OPINION:
Democrats, beware: With a month to go, President Trump is closing. He is already in far better position than President Obama was eight years ago. Projections of a Republican midterm slaughter, prevailing virtually since Mr. Trump’s inauguration, are quickly losing credibility.
Mr. Trump is riding two big recent wins. Saturday, despite everything liberals could think to throw at Brett Kavanaugh, Mr. Trump got his second nominee in two years confirmed to the U.S. Supreme Court, seemingly assuring its conservative bent for some time. Just a week earlier, he completed a renegotiated trade deal with Mexico and Canada — refuting critics and the agreement passed under Bill Clinton, fulfilling a promise Mr. Obama made and Hillary seconded.
Apparently, this policy momentum is fueling Mr. Trump’s political rise, too. According to Rasmussen’s Oct. 8, tracking poll, the president’s job approval/disapproval rating was 51 percent to 47 percent. That is his largest positive margin in 19 months. Considering Mr. Trump only won 46 percent of 2016’s popular vote — that is a 5 percent improvement, and 3 percent above even Hillary Clinton’s 48 percent.
On Oct. 8, 2010, Mr. Obama had a 47/52 percent approval/disapproval rating. Even more telling is a look inside the two presidents’ “strong” job approval ratings, which measure pro and con feelings’ intensity.
The standard perception is that Mr. Trump is doomed by heavy liberal animosity. Instead, he had a 38/38 percent strong score. In comparison to Mr. Trump’s tie, Mr. Obama’s was -12 percent on the same date in 2010 (29/41 percent).

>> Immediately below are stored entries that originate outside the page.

Lipid metabolism > lipid degradation > phospholipase activities > phospholipase C activities
Brassica napus, MapMan bin assignment (PLAZA 5.0)

Identifier: 5.7.2.3
Parent terms: is a Lipid metabolism > lipid degradation > phospholipase activities
Child terms with annotated genes: Lipid metabolism > lipid degradation > phospholipase activities > phospholipase C activities > phospholipase C (nPLC) (13)

Lipid metabolism > lipid degradation > phospholipase activities > phospholipase C activities > phospholipase C (nPLC) (13):
- C05p05310
- A10p05790
- A06p26420
- A06p19050
- C08p23650
- A04p20480
- BNapus_Darmor_BZH_scaffold_162p00190
- C04p56250
- BNapus_Darmor_BZH_scaffold_78p00170
- C05p63340
- A01p25280
- C01p31650
- A05p43760
Apoptosis is a genetically programmed process for the elimination of damaged or redundant cells by activation of caspases (aspartate-specific cysteine proteases). The onset of apoptosis is controlled by numerous interrelating processes. The 'extrinsic' pathway involves stimulation of members of the tumor necrosis factor (TNF) receptor subfamily, such as TNFRI, CD95/Fas or TRAILR (death receptors), located at the cell surface, by their specific ligands, such as TNF-alpha, FasL or TRAIL, respectively. The 'intrinsic' pathway is activated mainly by non-receptor stimuli, such as DNA damage, ER stress, metabolic stress, UV radiation or growth-factor deprivation. The central event in the 'intrinsic' pathway is the mitochondrial outer membrane permeabilization (MOMP), which leads to the release of cytochrome c. These two pathways converge at the level of effector caspases, such as caspase-3 and caspase-7. The third major pathway is initiated by the constituents of cytotoxic granules (e.g. Perforin and Granzyme B) that are released by CTLs (cytotoxic T-cells) and NK (natural killer) cells. Granzyme B, similarly to the caspases, cleaves its substrates after aspartic acid residues, suggesting that this protease has the ability to activate members of the caspase family directly. It is the balance between the pro-apoptotic and anti-apoptotic signals that eventually determines whether cells will undergo apoptosis, survive or proliferate. TNF family of ligands activates anti-apoptotic or cell-survival signals as well as apoptotic signals. NGF and Interleukin-3 promotes the survival, proliferation and differentiation of neurons or hematopoietic cells, respectively. Withdrawal of these growth factors leads to cell death, as described above.

[Related pathways]
* MAPK signaling pathway; Calcium signaling pathway; NF-kappa B signaling pathway; p53 signaling pathway; Protein processing in endoplasmic reticulum; PI3K-Akt signaling pathway; Natural killer cell mediated cytotoxicity; TNF signaling pathway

Nor are these figures outliers. Other important measures show a similar Trump advantage relative to Mr. Obama. In Rasmussen’s poll of Oct. 1 measuring the public’s perception of the country’s direction, 40 percent rated it on the right track vs. 54 percent on the wrong track. While that 14 percent looks bad in isolation, consider: At a similar point in 2010, Mr. Obama’s was 31/63 percent — twice as bad as Mr. Trump’s now.
These numbers appear to be benefiting Republicans, too. According to Rasmussen’s latest generic ballot survey, released Oct. 3, Democrats lead Republicans 47 percent to 42 percent. As Rasmussen pointed out in its data release: “At this time in 2014 the last non-presidential election year congressional elections, Democrats held a 40 percent to 39 percent lead.” However, Republicans won the Senate by gaining nine seats that year and picking up 13 House seats.

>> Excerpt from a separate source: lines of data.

Targeting (130):
- CHLRE_07g344350v5 (uncharacterized protein)
- CHLRE_12g520550v5 (uncharacterized protein)
- CHLRE_06g309350v5 (uncharacterized protein)
- CHLRE_05g241450v5 (uncharacterized protein)
- CHLRE_03g203750v5 (uncharacterized protein)
- CHLRE_01g033400v5 (uncharacterized protein)
- CHLRE_08g385700v5 (uncharacterized protein)
- CHLRE_16g694400v5 (uncharacterized protein)
- CHLRE_14g625750v5 (uncharacterized protein)
- CHLRE_07g316000v5 (uncharacterized protein)
- CHLRE_12g491150v5 (uncharacterized protein)
- CHLRE_08g377450v5 (uncharacterized protein)
- CHLRE_12g554700v5 (uncharacterized protein)
- CHLRE_11g479750v5 (uncharacterized protein)
- CHLRE_16g660800v5 (uncharacterized protein)
- CHLRE_09g414200v5 (uncharacterized protein)
- CHLRE_02g088500v5 (uncharacterized protein)
- CHLRE_10g437500v5 (uncharacterized protein)
- CHLRE_07g328550v5 (uncharacterized protein)
- CHLRE_03g180850v5 (uncharacterized protein)
- CHLRE_03g170350v5 (uncharacterized protein)
- CHLRE_17g711457v5 (uncharacterized protein)
- CHLRE_02g146600v5 (uncharacterized protein)
- CHLRE_11g467711v5 (uncharacterized protein)
- CHLRE_02g086887v5 (uncharacterized protein)
- CHLRE_02g117300v5 (uncharacterized protein)
- CHLRE_06g262250v5 (uncharacterized protein)
- CHLRE_12g524200v5 (uncharacterized protein)
- CHLRE_12g508000v5 (uncharacterized protein)
- CHLRE_03g146487v5 (uncharacterized protein)
- CHLRE_17g715750v5 (uncharacterized protein)
- CHLRE_02g095074v5 (uncharacterized protein)
- CHLRE_02g076400v5 (uncharacterized protein)
- CHLRE_10g436900v5 (uncharacterized protein)
- CHLRE_07g325718v5 (uncharacterized protein)
- CHLRE_02g092400v5 (uncharacterized protein)
- CHLRE_07g318450v5 (uncharacterized protein)
- CHLRE_01g024400v5 (uncharacterized protein)
- CHLRE_02g091150v5 (uncharacterized protein)
- CHLRE_17g723150v5 (uncharacterized protein)
- CHLRE_07g333950v5 (uncharacterized protein)
- CHLRE_17g734300v5 (uncharacterized protein)
- CHLRE_09g391541v5 (uncharacterized protein)
- CHLRE_12g490850v5 (uncharacterized protein)
- CHLRE_10g452450v5 (uncharacterized protein)
- CHLRE_03g199311v5 (uncharacterized protein)
- CHLRE_12g490891v5 (uncharacterized protein)
- CHLRE_09g388097v5 (uncharacterized protein)
- CHLRE_12g487850v5 (uncharacterized protein)
- CHLRE_09g406300v5 (uncharacterized protein)
- CHLRE_02g095111v5 (uncharacterized protein)
- CHLRE_12g521350v5 (uncharacterized protein)
- CHLRE_04g215850v5 (uncharacterized protein)
- CHLRE_17g708250v5 (uncharacterized protein)
- CHLRE_02g114500v5 (uncharacterized protein)
- CHLRE_12g518002v5 (uncharacterized protein)
- CHLRE_09g405550v5 (uncharacterized protein)
- CHLRE_12g515550v5 (uncharacterized protein)
- CHLRE_01g054950v5 (uncharacterized protein)
- CHLRE_12g534600v5 (uncharacterized protein)
- CHLRE_10g438550v5 (uncharacterized protein)
- CHLRE_09g389208v5 (uncharacterized protein)
- CHLRE_13g562450v5 (uncharacterized protein)
- CHLRE_01g034000v5 (uncharacterized protein)
- CHLRE_12g514900v5 (uncharacterized protein)
- CHLRE_12g522450v5 (uncharacterized protein)
- CHLRE_04g231026v5 (uncharacterized protein)
- CHLRE_13g569200v5 (uncharacterized protein)
- CHLRE_12g511100v5 (uncharacterized protein)
- CHLRE_02g077500v5 (uncharacterized protein)
- CHLRE_05g244950v5 (uncharacterized protein)
- CHLRE_12g491000v5 (uncharacterized protein)
- CHLRE_13g562475v5 (uncharacterized protein)
- CHLRE_10g434250v5 (uncharacterized protein)
- CHLRE_03g183100v5 (uncharacterized protein)
- CHLRE_16g688190v5 (uncharacterized protein)
- CHLRE_03g161100v5 (uncharacterized protein)
- CHLRE_10g447350v5 (uncharacterized protein)
- CHLRE_09g396363v5 (uncharacterized protein)
- CHLRE_03g177850v5 (uncharacterized protein)
- CHLRE_16g680230v5 (uncharacterized protein)
- CHLRE_06g263602v5 (uncharacterized protein)
- CHLRE_09g406350v5 (uncharacterized protein)
- CHLRE_17g717800v5 (uncharacterized protein)
- CHLRE_03g159750v5 (uncharacterized protein)
- CHLRE_16g666000v5 (uncharacterized protein)
- CHLRE_01g050400v5 (uncharacterized protein)
- CHLRE_02g102000v5 (uncharacterized protein)
- CHLRE_06g251900v5 (uncharacterized protein)
- CHLRE_03g175200v5 (uncharacterized protein)
- CHLRE_12g513150v5 (uncharacterized protein)
- CHLRE_04g225050v5 (uncharacterized protein)
- CHLRE_12g517900v5 (uncharacterized protein)
- CHLRE_09g389319v5 (uncharacterized protein)
- CHLRE_02g097250v5 (uncharacterized protein)
- CHLRE_06g308900v5 (uncharacterized protein)
- CHLRE_02g084650v5 (uncharacterized protein)
- CHLRE_17g718350v5 (uncharacterized protein)
- CHLRE_16g681900v5 (uncharacterized protein)
- CHLRE_03g182500v5 (uncharacterized protein)
- CHLRE_12g546250v5 (uncharacterized protein)
- CHLRE_09g392400v5 (uncharacterized protein)
- CHLRE_02g095070v5 (uncharacterized protein)
- CHLRE_16g683950v5 (uncharacterized protein)
- CHLRE_16g685277v5 (uncharacterized protein)
- CHLRE_16g650800v5 (uncharacterized protein)
- CHLRE_16g684600v5 (uncharacterized protein)
- CHLRE_12g499100v5 (uncharacterized protein)
- CHLRE_06g284450v5 (uncharacterized protein)
- CHLRE_03g145887v5 (uncharacterized protein)
- CHLRE_14g633750v5 (uncharacterized protein)
- CHLRE_01g051400v5 (uncharacterized protein)
- CHLRE_01g039150v5 (uncharacterized protein)
- CHLRE_11g476500v5 (uncharacterized protein)
- CHLRE_09g406800v5 (uncharacterized protein)
- CHLRE_16g685901v5 (uncharacterized protein)
- CHLRE_12g518000v5 (uncharacterized protein)
- CHLRE_11g467630v5 (uncharacterized protein)
- CHLRE_09g394350v5 (uncharacterized protein)
- CHLRE_10g452650v5 (uncharacterized protein)
- CHLRE_04g224650v5 (uncharacterized protein)
- CHLRE_06g281050v5 (uncharacterized protein)
- CHLRE_01g029650v5 (uncharacterized protein)
- CHLRE_02g099150v5 (uncharacterized protein)
- CHLRE_12g547450v5 (uncharacterized protein)
- CHLRE_14g616750v5 (uncharacterized protein)
- CHLRE_17g707500v5 (uncharacterized protein)
- CHLRE_06g267100v5 (uncharacterized protein)
- CHLRE_16g678100v5 (uncharacterized protein)
- CHLRE_08g382650v5 (uncharacterized protein)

The upshot is clear: Democrats need big leads to win big gains. So far, the numbers aren’t that big and they are shrinking.
Even more to the point: Republicans are not where Democrats were when they took a severe 2010 midterm beating under Mr. Obama. That year, Democrats lost 63 House seats and the House, and six Senate seats. Having lived it, it is understandable Democrats expected its repeat, when the shoe appeared to be on Republicans’ foot in 2018.
At one point, the numbers validated Democrats’ optimism. No more. The numbers have changed, but the headlines of Republican doom have not caught up yet.
This is not to say Mr. Trump and Republicans will not lose congressional seats. Since 1936, the sitting president’s party has averaged losing 24 House and three Senate seats in midterms.
However, the cataclysmic losses Democrats experienced under Mr. Obama, and they had hoped and predicted Republicans would suffer under Trump in 2018, are not presaged by today’s numbers.
Of course, a month is still a long time. Things could change. Yet Democrats need not take comfort in this either. Things could also get worse for them.
President Trump and Republicans appear to have momentum now. Congress is effectively out of session, so the president has the bully pulpit to himself. He also has a personally unparalleled ability to make news — and in contrast to past missteps, his current news has been positive. Further, turning the administration’s sights on China — as Vice President Mike Pence did last week — is a guaranteed applause line in most of America.
As November’s midterms loom larger, Democrats may not be looking as forward to them as they once were. And they would do well to look in the rearview mirror too — and heed its warning: “Objects in the mirror are closer than they appear.”
• J.T. Young served in the Treasury Department and the Office of Management and Budget.